Across numerous industries, businesses of all types that need to transport goods from manufacturing facilities to warehouses to distributors to retailers rely on wooden pallets to facilitate the movement of those goods. Items of almost any type can be stacked and fastened to pallets, which provide a stable platform transforming a pile of boxes or containers into a single unit that can readily be moved with a forklift or hand-truck.
In broad terms, two classifications of shipping pallets are manufactured: stringer pallets and block pallets. These distinctions refer to the physical design of the pallets and the way the two horizontal decks are joined together.
Stringer pallets have decks connected with beams (called stringers) that run the length of the pallet; these beams can be solid or notched – a distinction to be addressed shortly.
Block pallets are joined together with rectangular or cylindrical spacers (called blocks), between six and nine in number depending on the construction of the pallet.
Currently stringer pallets significantly dominate the market, with 76 percent of newly constructed pallets being stringer pallets, in comparison with only 21 percent block pallets. This gap only increases for recycled and remanufactured pallets, with this group consisting of 91 percent stringer pallets.
To provide a frame of reference, approximately 2 billion wooden pallets are currently in use throughout the United States, and roughly one-fourth of them are replaced each year.

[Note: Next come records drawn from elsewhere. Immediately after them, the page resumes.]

Activation of pre-replication complex

Organism: Papaver somniferum
Source: Plant Reactome R-PSO-9645850

Inferred computationally, by protein orthology, from the curated rice pathway; names of forms and residue numbers follow that pathway's proteins.

Parent pathway: G1/S transition

Steps in order:

(1) Association of TOPBP1 with CDC45
Inputs: C5167_003340 + TOPBP1
Outputs: TOPBP1:CDC45
Location: nucleoplasm
Where:
  TOPBP1 = any of LOC113358165, LOC113356430
  TOPBP1:CDC45 = complex of C5167_003340, TOPBP1
Leads to: step 2

(2) Recruitment of CDC45
Inputs: MCM10:active pre-RC + TOPBP1:CDC45 [nucleoplasm]
Outputs: MCM10:active pre-RC:CDC45:TOPBP1 [nucleoplasm]
Where:
  MCM10:active pre-RC = complex of MCM2-7, origin of replication, Homologues of MCM10, ORC1-6
  MCM2-7 = complex of LOC113271481, C5167_008863, Homologues of MCM4, Homologues of MCM5, Homologues of MCM6, LOC113358143
  Homologues of MCM4 = any of LOC113289226, C5167_037719
  Homologues of MCM5 = any of LOC113310415, LOC113321931
  Homologues of MCM6 = any of LOC113289884, LOC113310752, LOC113289883
  Homologues of MCM10 = any of LOC113286069, LOC113330450
  ORC1-6 = complex of Homologues of ORC1, Homologues of ORC2, Homologues of ORC3, Homologues of ORC4, Homologues of ORC5, LOC113274009
  Homologues of ORC1 = any of LOC113357347, C5167_020574, C5167_042795, C5167_012617
  Homologues of ORC2 = any of LOC113286236, LOC113332107, LOC113310389
  Homologues of ORC3 = any of LOC113346708, LOC113313812
  Homologues of ORC4 = any of LOC113275437, LOC113359520, LOC113304687
  Homologues of ORC5 = any of LOC113323170, LOC113311552
  MCM10:active pre-RC:CDC45:TOPBP1 = complex of TOPBP1:CDC45, MCM10:active pre-RC
Leads to: step 3

(3) Association of RPA proteins with Pre-RC at origin
Inputs: MCM10:active pre-RC:CDC45:TOPBP1 + RPA-B + RPA-C
Outputs: MCM10:active pre-RC:CDC45:TOPBP1:RPA-BC
Location: nucleoplasm
Where:
  RPA-B = complex of Homologues of RPA1B, Homologues of RPA2A, Homologues of RPA3
  Homologues of RPA1B = any of LOC113271796, LOC113280878
  Homologues of RPA2A = any of LOC113293238, LOC113361995
  Homologues of RPA3 = any of LOC113321116, LOC113313188
  RPA-C = complex of Homologues of RPA3, Ghost homologue of RPA1C, Ghost homologue of RPA2C
  MCM10:active pre-RC:CDC45:TOPBP1:RPA-BC = complex of MCM10:active pre-RC:CDC45:TOPBP1, RPA-B, RPA-C
Leads to: step 5, step 4

(4) Binding of DNA polymerase epsilon at origin
Inputs: origin of replication + POLE
Outputs: POLE:origin complex
Location: nucleoplasm
Activators (+): MCM10:active pre-RC:CDC45:TOPBP1:RPA-BC
Where:
  POLE = complex of Ghost homologue of POLE1, LOC113304401
  POLE:origin complex = complex of POLE, origin of replication
Leads to: step 5

(5) Binding of DNA polymerase alpha:primase at origin
Inputs: DNA polymerase alpha:primase + POLE:origin complex
Outputs: DNA polymerase alpha:primase:POLE:origin complex
Location: nucleoplasm
Where:
  DNA polymerase alpha:primase = complex of LOC113297979, LOC113302626, LOC113271660, Ghost homologue of POLA4
  DNA polymerase alpha:primase:POLE:origin complex = complex of LOC113297979, LOC113302626, LOC113271660, Ghost homologue of POLA4, 2 Ghost homologue of POLE1, Ghost homologue of POLE2, LOC113304401, origin of replication
Leads on, in another pathway, to: Synthesis of 6-10 nucelotide RNA primer at origin (in DNA replication Initiation)

(6) Displacement of CDC6 from pre-replication complex
Inputs: Pre-RC
Outputs: Origin:ORC:MCM2-7 + LOC113308373
Location: nucleoplasm
Where:
  Pre-RC = complex of 2 MCM2-7, ORC1-6, LOC113308373
  Origin:ORC:MCM2-7 = complex of 2 MCM2-7, Origin of replication:ORC1-6
  Origin of replication:ORC1-6 = complex of ORC1-6, origin of replication
Leads to: step 7

(7) Association of MCM10 with pre-replication complex
Inputs: Origin:ORC:MCM2-7 [nucleoplasm] + Homologues of MCM10 [nucleoplasm]
Outputs: MCM10:active pre-RC

Genes (41): C5167_003340, C5167_008863, C5167_012617, C5167_020574, C5167_037719, C5167_042795, LOC113271481, LOC113271660, LOC113271796, LOC113274009, LOC113275437, LOC113280878, LOC113286069, LOC113286236, LOC113289226, LOC113289883, LOC113289884, LOC113293238, LOC113297979, LOC113302626, LOC113304401, LOC113304687, LOC113308373, LOC113310389, LOC113310415, LOC113310752, LOC113311552, LOC113313188, LOC113313812, LOC113321116, LOC113321931, LOC113323170, LOC113330450, LOC113332107, LOC113346708, LOC113356430, LOC113357347, LOC113358143, LOC113358165, LOC113359520, LOC113361995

The primary difference between stringer pallets and block pallets depends on the perspective from which the matter is considered:
- For the manufacturer the most salient difference lies in cost to produce the pallets
- For the companies using the pallets, the major difference between the two designs involves the way they can be accessed by forklift or hand-truck. This is also where the distinction between the two types of stringer pallets – notched and unnotched – becomes relevant.

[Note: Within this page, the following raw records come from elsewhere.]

# Lipoic acid metabolism - Xanthomonas sontii
KEGG pathway xso00785
Organism: Xanthomonas sontii (Prokaryotes > Bacteria > other Gammaproteobacteria > Xanthomonas)
Only part of this genome's gene assignments is listed here.
Class: Metabolism > Metabolism of cofactors and vitamins

[Pyruvate oxidation, pyruvate => acetyl-CoA (module M00307, complete in this genome)]
(1) Pyruvate + Thiamin diphosphate => 2-(alpha-Hydroxyethyl)thiamine diphosphate. Pyruvate + Thiamin diphosphate <=> 2-(alpha-Hydroxyethyl)thiamine diphosphate + CO2 (R00014, EC 1.2.4.1). Catalysed by pyruvate dehydrogenase E1 component: aceE (RAB70_01260).
(2) 2-(alpha-Hydroxyethyl)thiamine diphosphate + Enzyme N6-(lipoyl)lysine <=> [Dihydrolipoyllysine-residue acetyltransferase] S-acetyldihydrolipoyllysine + Thiamin diphosphate (R03270, EC 1.2.4.1). Catalysed by pyruvate dehydrogenase E1 component: aceE.
(3) [Dihydrolipoyllysine-residue acetyltransferase] S-acetyldihydrolipoyllysine => Acetyl-CoA + Enzyme N6-(dihydrolipoyl)lysine. Acetyl-CoA + Enzyme N6-(dihydrolipoyl)lysine <=> CoA + [Dihydrolipoyllysine-residue acetyltransferase] S-acetyldihydrolipoyllysine (R02569, EC 2.3.1.12). Catalysed by pyruvate dehydrogenase E2 component (dihydrolipoyllysine-residue acetyltransferase): aceF (RAB70_00575).
Alternative to steps 1-3: Pyruvate => Acetyl-CoA. Pyruvate + CoA + NAD+ <=> Acetyl-CoA + CO2 + NADH + H+ (R00209, EC 1.2.1.104). Catalysed by pyruvate dehydrogenase E1 component: aceE; dihydrolipoyl dehydrogenase: lpdA (RAB70_00570), lpdA (RAB70_12330); pyruvate dehydrogenase E2 component (dihydrolipoyllysine-residue acetyltransferase): aceF.
(4) Enzyme N6-(dihydrolipoyl)lysine <=> Enzyme N6-(lipoyl)lysine. Enzyme N6-(dihydrolipoyl)lysine + NAD+ <=> Enzyme N6-(lipoyl)lysine + NADH + H+ (R07618, EC 1.8.1.4). Catalysed by dihydrolipoyl dehydrogenase: lpdA.

[Lipoic acid biosynthesis, plants and bacteria, octanoyl-ACP => dihydrolipoyl-E2/H (module M00881, complete in this genome)]
(1) Octanoyl-[acp] => [Lipoyl-carrier protein E2]-N6-octanoyl-L-lysine. Octanoyl-[acp] + Lipoyl-carrier protein E2 <=> [Lipoyl-carrier protein E2]-N6-octanoyl-L-lysine + Acyl-carrier protein (R12427, EC 2.3.1.181). Catalysed by lipoyl(octanoyl) transferase: lipB (RAB70_07475).
(2) [Lipoyl-carrier protein E2]-N6-octanoyl-L-lysine => Enzyme N6-(dihydrolipoyl)lysine. [Lipoyl-carrier protein E2]-N6-octanoyl-L-lysine + [Fe-S] cluster scaffold protein carrying a [4Fe-4S]2+ cluster + 2 S-Adenosyl-L-methionine + 2 Reduced [2Fe-2S] ferredoxin + 8 H+ <=> Enzyme N6-(dihydrolipoyl)lysine + [Fe-S] cluster scaffold protein + 2 Hydrogen sulfide + 4 Fe2+ + 2 L-Methionine + 2 5'-Deoxyadenosine + 2 Oxidized [2Fe-2S] ferredoxin (R12423, EC 2.8.1.8). Catalysed by lipoyl synthase: lipA (RAB70_07480).
(3) From the substrate of step 1: Octanoyl-[acp] => [Glycine cleavage system H]-N6-octanoyl-L-lysine. Octanoyl-[acp] + Glycine cleavage system H <=> [Glycine cleavage system H]-N6-octanoyl-L-lysine + Acyl-carrier protein (R12428, EC 2.3.1.181). Catalysed by lipoyl(octanoyl) transferase: lipB.
(4) [Glycine cleavage system H]-N6-octanoyl-L-lysine => Dihydrolipoylprotein. [Glycine cleavage system H]-N6-octanoyl-L-lysine + [Fe-S] cluster scaffold protein carrying a [4Fe-4S]2+ cluster + 2 S-Adenosyl-L-methionine + 2 Reduced [2Fe-2S] ferredoxin + 8 H+ <=> Dihydrolipoylprotein + [Fe-S] cluster scaffold protein + 2 Hydrogen sulfide + 4 Fe2+ + 2 L-Methionine + 2 5'-Deoxyadenosine + 2 Oxidized [2Fe-2S] ferredoxin (R12424, EC 2.8.1.8). Catalysed by lipoyl synthase: lipA.

[Glycine cleavage system (module M00621, complete in this genome)]
(1) Glycine + Lipoylprotein <=> [Protein]-S8-aminomethyldihydrolipoyllysine + CO2 (R03425, EC 1.4.4.2). Catalysed by glycine cleavage system P protein (glycine dehydrogenase): gcvP (RAB70_19065).
(2) [Protein]-S8-aminomethyldihydrolipoyllysine + Tetrahydrofolate <=> Dihydrolipoylprotein + 5,10-Methylenetetrahydrofolate + Ammonia (R04125, EC 2.1.2.10). Catalysed by glycine cleavage system T protein (aminomethyltransferase): gcvT (RAB70_09875).
(3) Dihydrolipoylprotein <=> Lipoylprotein. Dihydrolipoylprotein + NAD+ <=> Lipoylprotein + NADH + H+ (R03815, EC 1.8.1.4). Catalysed by dihydrolipoyl dehydrogenase: lpdA.
(4) From the substrate of step 2: Glycine + Tetrahydrofolate => Ammonia + 5,10-Methylenetetrahydrofolate. Glycine + Tetrahydrofolate + NAD+ <=> 5,10-Methylenetetrahydrofolate + Ammonia + CO2 + NADH + H+ (R01221, EC 1.4.1.27). Catalysed by glycine cleavage system P protein (glycine dehydrogenase): gcvP; dihydrolipoyl dehydrogenase: lpdA; glycine cleavage system T protein (aminomethyltransferase): gcvT; glycine cleavage system H protein: gcvH (RAB70_09880).

[Further reactions]
Links Enzyme N6-(dihydrolipoyl)lysine + 2-Methylpropanoyl-CoA and [Dihydrolipoyllysine-residue (2-methylpropanoyl)transferase] S-(2-methylpropanoyl)dihydrolipoyllysine. 2-Methylpropanoyl-CoA + Enzyme N6-(dihydrolipoyl)lysine <=> CoA + [Dihydrolipoyllysine-residue (2-methylpropanoyl)transferase] S-(2-methylpropanoyl)dihydrolipoyllysine (R02662, EC 2.3.1.168). Catalysed by 2-oxoisovalerate dehydrogenase E2 component (dihydrolipoyl transacylase): RAB70_06360.
Links Enzyme N6-(dihydrolipoyl)lysine + (S)-2-Methylbutanoyl-CoA and [Dihydrolipoyllysine-residue (2-methylpropanoyl)transferase] S-(2-methylbutanoyl)dihydrolipoyllysine. (S)-2-Methylbutanoyl-CoA + Enzyme N6-(dihydrolipoyl)lysine <=> CoA + [Dihydrolipoyllysine-residue (2-methylpropanoyl)transferase] S-(2-methylbutanoyl)dihydrolipoyllysine (R03174, EC 2.3.1.168). Catalysed by 2-oxoisovalerate dehydrogenase E2 component (dihydrolipoyl transacylase): RAB70_06360.
Links Enzyme N6-(dihydrolipoyl)lysine + 3-Methylbutanoyl-CoA and [Dihydrolipoyllysine-residue (2-methylpropanoyl)transferase] S-(3-methylbutanoyl)dihydrolipoyllysine. 3-Methylbutanoyl-CoA + Enzyme N6-(dihydrolipoyl)lysine <=> CoA + [Dihydrolipoyllysine-residue (2-methylpropanoyl)transferase] S-(3-methylbutanoyl)dihydrolipoyllysine (R04097, EC 2.3.1.168). Catalysed by 2-oxoisovalerate dehydrogenase E2 component (dihydrolipoyl transacylase): RAB70_06360.
2-Oxoglutarate + Thiamin diphosphate => 3-Carboxy-1-hydroxypropyl-ThPP. 2-Oxoglutarate + Thiamin diphosphate <=> 3-Carboxy-1-hydroxypropyl-ThPP + CO2 (R00621, EC 1.2.4.2). Catalysed by 2-oxoglutarate dehydrogenase E1 component: RAB70_12340.
3-Carboxy-1-hydroxypropyl-ThPP + Enzyme N6-(lipoyl)lysine <=> [Dihydrolipoyllysine-residue succinyltransferase] S-succinyldihydrolipoyllysine + Thiamin diphosphate (R03316, EC 1.2.4.2). Catalysed by 2-oxoglutarate dehydrogenase E1 component: RAB70_12340.
Links Thiamin diphosphate + 3-Methyl-2-oxobutanoic acid and 2-Methyl-1-hydroxypropyl-ThPP. 3-Methyl-2-oxobutanoic acid + Thiamin diphosphate <=> 2-Methyl-1-hydroxypropyl-ThPP + CO2 (R07599, EC 1.2.4.4). Catalysed by 2-oxoisovalerate dehydrogenase E1 component subunit alpha: pdhA (RAB70_06375).
Links 2-Methyl-1-hydroxypropyl-ThPP + Enzyme N6-(lipoyl)lysine and Thiamin diphosphate + [Dihydrolipoyllysine-residue (2-methylpropanoyl)transferase] S-(2-methylpropanoyl)dihydrolipoyllysine. 2-Methyl-1-hydroxypropyl-ThPP + Enzyme N6-(lipoyl)lysine <=> [Dihydrolipoyllysine-residue (2-methylpropanoyl)transferase] S-(2-methylpropanoyl)dihydrolipoyllysine + Thiamin diphosphate (R07600, EC 1.2.4.4). Catalysed by 2-oxoisovalerate dehydrogenase E1 component subunit alpha: pdhA.
Links Thiamin diphosphate + 4-Methyl-2-oxopentanoate and 3-Methyl-1-hydroxybutyl-ThPP. 4-Methyl-2-oxopentanoate + Thiamin diphosphate <=> 3-Methyl-1-hydroxybutyl-ThPP + CO2 (R07601, EC 1.2.4.4). Catalysed by 2-oxoisovalerate dehydrogenase E1 component subunit alpha: pdhA.
Links 3-Methyl-1-hydroxybutyl-ThPP + Enzyme N6-(lipoyl)lysine and Thiamin diphosphate + [Dihydrolipoyllysine-residue (2-methylpropanoyl)transferase] S-(3-methylbutanoyl)dihydrolipoyllysine. 3-Methyl-1-hydroxybutyl-ThPP + Enzyme N6-(lipoyl)lysine <=> [Dihydrolipoyllysine-residue (2-methylpropanoyl)transferase] S-(3-methylbutanoyl)dihydrolipoyllysine + Thiamin diphosphate (R07602, EC 1.2.4.4). Catalysed by 2-oxoisovalerate dehydrogenase E1 component subunit alpha: pdhA.
Links Thiamin diphosphate + (S)-3-Methyl-2-oxopentanoic acid and 2-Methyl-1-hydroxybutyl-ThPP. (S)-3-Methyl-2-oxopentanoic acid + Thiamin diphosphate <=> 2-Methyl-1-hydroxybutyl-ThPP + CO2 (R07603, EC 1.2.4.4). Catalysed by 2-oxoisovalerate dehydrogenase E1 component subunit alpha: pdhA.
Links 2-Methyl-1-hydroxybutyl-ThPP + Enzyme N6-(lipoyl)lysine and Thiamin diphosphate + [Dihydrolipoyllysine-residue (2-methylpropanoyl)transferase] S-(2-methylbutanoyl)dihydrolipoyllysine. 2-Methyl-1-hydroxybutyl-ThPP + Enzyme N6-(lipoyl)lysine <=> [Dihydrolipoyllysine-residue (2-methylpropanoyl)transferase] S-(2-methylbutanoyl)dihydrolipoyllysine + Thiamin diphosphate (R07604, EC 1.2.4.4). Catalysed by 2-oxoisovalerate dehydrogenase E1 component subunit alpha: pdhA.
[Dihydrolipoyllysine-residue succinyltransferase] S-glutaryldihydrolipoyllysine => Enzyme N6-(dihydrolipoyl)lysine + Glutaryl-CoA. Glutaryl-CoA + Enzyme N6-(dihydrolipoyl)lysine <=> CoA + [Dihydrolipoyllysine-residue succinyltransferase] S-glutaryldihydrolipoyllysine (R02571, EC 2.3.1.61). Catalysed by 2-oxoglutarate dehydrogenase E2 component (dihydrolipoamide succinyltransferase): sucB (RAB70_12335).
[Dihydrolipoyllysine-residue succinyltransferase] S-succinyldihydrolipoyllysine => Succinyl-CoA + Enzyme N6-(dihydrolipoyl)lysine. Succinyl-CoA + Enzyme N6-(dihydrolipoyl)lysine <=> CoA + [Dihydrolipoyllysine-residue succinyltransferase] S-succinyldihydrolipoyllysine (R02570, EC 2.3.1.61). Catalysed by 2-oxoglutarate dehydrogenase E2 component (dihydrolipoamide succinyltransferase): sucB.

[Modules complete in this genome]
Glycine cleavage system (M00621)
Pyruvate oxidation, pyruvate => acetyl-CoA (M00307)
Lipoic acid biosynthesis, plants and bacteria, octanoyl-ACP => dihydrolipoyl-E2/H (M00881)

The most popular size of pallet (the closest that exists to a “standard” size) is 48”x40”, and a stringer pallet constructed to these dimensions uses 15.8 board feet of wood, while a block pallet with the same measurements requires 23 feet of wood – nearly 1.5 times the amount of material. Predictably, this makes block pallets more expensive to produce.

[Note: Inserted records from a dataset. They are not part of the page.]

EMBL GEMs Rhizobium arenae MIM27: Glyoxylate Metabolism
Organism: Rhizobium arenae MIM27
3 reactions and 5 genes.
The model file names no subsystems; reactions are grouped by the subsystem or pathway that their identifiers have in BiGG, VMH, KEGG or MetaCyc.

1. Glyoxalate carboligase (GLXCL), EC 4.1.1.47
   2 Glyoxylate + H+ -> 2-Hydroxy-3-oxopropanoate + CO2  (cytosol)
   Genes: WP_075292443.1

2. Glycolate dehydrogenase (NAD) (GLYCLTDx), EC 1.1.1.79
   Glyoxylate + H+ + NADH -> Glycolate + NAD+  (cytosol)
   Genes: WP_075289305.1 or WP_075289555.1 or WP_075290634.1 or WP_075290659.1

3. Glycolate dehydrogenase (NADP) (GLYCLTDy), EC 1.1.1.79
   Glyoxylate + H+ + NADPH -> Glycolate + NADP+  (cytosol)
   Genes: WP_075289555.1 or WP_075290634.1 or WP_075290659.1

Genes: WP_075292443.1, WP_075289305.1, WP_075289555.1, WP_075290634.1, WP_075290659.1
Mixed, incl. Nicotinate and nicotinamide metabolism, and Coenzyme A biosynthetic process: EUGRSUZ_K00553, EUGRSUZ_K01291, EUGRSUZ_K02840, EUGRSUZ_K03312, EUGRSUZ_J00751, EUGRSUZ_J00748, EUGRSUZ_J00752, EUGRSUZ_J01661, EUGRSUZ_I00121, EUGRSUZ_I00561, EUGRSUZ_I00907, EUGRSUZ_I02618, EUGRSUZ_H00804, A0A059B410, EUGRSUZ_G00033, EUGRSUZ_G01732, EUGRSUZ_G02148, EUGRSUZ_G02154, EUGRSUZ_G02100, EUGRSUZ_G02142, EUGRSUZ_G02155, EUGRSUZ_G02143, EUGRSUZ_G02147, EUGRSUZ_G02191, EUGRSUZ_F01368, EUGRSUZ_F02047, EUGRSUZ_F02614, EUGRSUZ_F03233, EUGRSUZ_F03490, EUGRSUZ_F03688, A0A059BX15, A0A059BYB8, EUGRSUZ_F04484, EUGRSUZ_F04382, EUGRSUZ_E00265, EUGRSUZ_E01025, EUGRSUZ_E01202, EUGRSUZ_D02213, EUGRSUZ_C03891, EUGRSUZ_C04181, EUGRSUZ_B01986, EUGRSUZ_B01984, EUGRSUZ_B01988, EUGRSUZ_B03313
Nicotinate and nicotinamide metabolism, and SNARE associated Golgi protein: EUGRSUZ_K00553, EUGRSUZ_J00751, EUGRSUZ_J00748, EUGRSUZ_J00752, EUGRSUZ_J01661, EUGRSUZ_I00121, EUGRSUZ_I00561, EUGRSUZ_I00907, EUGRSUZ_I02618, A0A059B410, EUGRSUZ_G00033, EUGRSUZ_G01732, EUGRSUZ_G02191, EUGRSUZ_F01368, EUGRSUZ_F02047, EUGRSUZ_F02614, EUGRSUZ_F03233, EUGRSUZ_F03490, EUGRSUZ_F03688, A0A059BX15, A0A059BYB8, EUGRSUZ_F04484, EUGRSUZ_E00265, EUGRSUZ_E01025, EUGRSUZ_D02213, EUGRSUZ_C03891, EUGRSUZ_C04181
Nicotinate and nicotinamide metabolism, and Nicotinamidase 1: EUGRSUZ_K00553, EUGRSUZ_J00751, EUGRSUZ_J00748, EUGRSUZ_J00752, EUGRSUZ_I00121, EUGRSUZ_I00561, EUGRSUZ_I00907, EUGRSUZ_I02618, EUGRSUZ_G01732, EUGRSUZ_G02191, EUGRSUZ_F01368, EUGRSUZ_F02047, EUGRSUZ_F03233, EUGRSUZ_F03490, EUGRSUZ_F03688, A0A059BX15, A0A059BYB8, EUGRSUZ_F04484, EUGRSUZ_E01025, EUGRSUZ_C03891, EUGRSUZ_C04181
Nicotinate and nicotinamide metabolism: EUGRSUZ_K00553, EUGRSUZ_J00751, EUGRSUZ_J00748, EUGRSUZ_J00752, EUGRSUZ_I00121, EUGRSUZ_I00561, EUGRSUZ_I00907, EUGRSUZ_G02191, EUGRSUZ_F01368, EUGRSUZ_F02047, EUGRSUZ_F03233, EUGRSUZ_F03688, A0A059BX15, EUGRSUZ_E01025, EUGRSUZ_C03891, EUGRSUZ_C04181
Nicotinate and nicotinamide metabolism: EUGRSUZ_J00751, EUGRSUZ_J00748, EUGRSUZ_J00752, EUGRSUZ_I00121, EUGRSUZ_F01368, EUGRSUZ_F02047, EUGRSUZ_F03233, EUGRSUZ_F03688, A0A059BX15, EUGRSUZ_E01025, EUGRSUZ_C03891
Sir2 family, and NAD kinase: EUGRSUZ_J00751, EUGRSUZ_I00121, EUGRSUZ_F01368, EUGRSUZ_F02047, EUGRSUZ_F03688, EUGRSUZ_E01025
Coenzyme A biosynthetic process, and Pantothenate metabolic process: EUGRSUZ_K01291, EUGRSUZ_K02840, EUGRSUZ_H00804, EUGRSUZ_G02148, EUGRSUZ_G02154, EUGRSUZ_G02100, EUGRSUZ_G02142, EUGRSUZ_G02155, EUGRSUZ_G02143, EUGRSUZ_G02147, EUGRSUZ_F04382, EUGRSUZ_B01986, EUGRSUZ_B01984, EUGRSUZ_B01988, EUGRSUZ_B03313
Mixed, incl. Ribosomal protein L24, and Ribosomal protein S14: EUGRSUZ_H01868, EUGRSUZ_F03416, EUGRSUZ_F03039, EUGRSUZ_D02319, EUGRSUZ_C02020
Pantothenate metabolic process, and Coenzyme A biosynthetic process: EUGRSUZ_K01291, EUGRSUZ_K02840, EUGRSUZ_H00804, EUGRSUZ_G02154, EUGRSUZ_G02143, EUGRSUZ_F04382, EUGRSUZ_B01986, EUGRSUZ_B01984, EUGRSUZ_B01988, EUGRSUZ_B03313
Fumble , and Pantothenate metabolic process: EUGRSUZ_K01291, EUGRSUZ_K02840, EUGRSUZ_H00804, EUGRSUZ_F04382, EUGRSUZ_B03313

The chief advantage that block pallets have over stringer pallets, which causes some companies to prefer to use them, is that block pallets are fully accessible to forklifts and hand-trucks from any of their four sides. An un-notched stringer pallet can only be accessed by forklift or hand-truck from the two narrower, 40” sides.
Some stringer pallets are constructed with two notches in each of the three stringer beams that run the length of the pallet. These notches allow forklifts to access the pallet from the long, 48” sides. However, hand-trucks cannot utilize these notches, because accessing the pallet this way does not allow the operator to benefit from the stabilization provided by the bottom deck boards.
In addition, the presence of notches in the stringer beams creates narrower areas in these supports, compromising the strength of the pallet. Notched stringer pallets are, in this respect, a sort of compromise between strength and flexibility of use, and serve as a way of providing some of the increased accessibility that characterizes block pallets without the large jump in materials cost, but at the price of some durability.
The question of durability does factor into cost over time, of course. Repairing, recycling, and remanufacturing wooden pallets can yield a significant cost savings compared to constructing new pallets from raw materials. When used pallets are collected by Greenway Products & Services. Collected pallets are then sorted into three categories:
- repairs unnecessary
- repairs needed, and
- repairs impossible
Undamaged pallets are ready to return to circulation without any modification. Pallets in need of repair may need replacement blocks, new fasteners, or to have broken stringers reinforced with companion stringers or metal plates. Pallets that cannot be repaired may be dismantled and the unbroken pieces used to remanufacture new pallets, at a cost savings of roughly 20 to 40 percent compared to a new pallet made from fresh lumber. By comparison, recycled pallets save approximately 70 percent over newly fabricated pallets. Pieces that cannot be used to remanufacture additional pallets are often shredded into other products such as animal bedding, mulch, biofuels, or wood fiber.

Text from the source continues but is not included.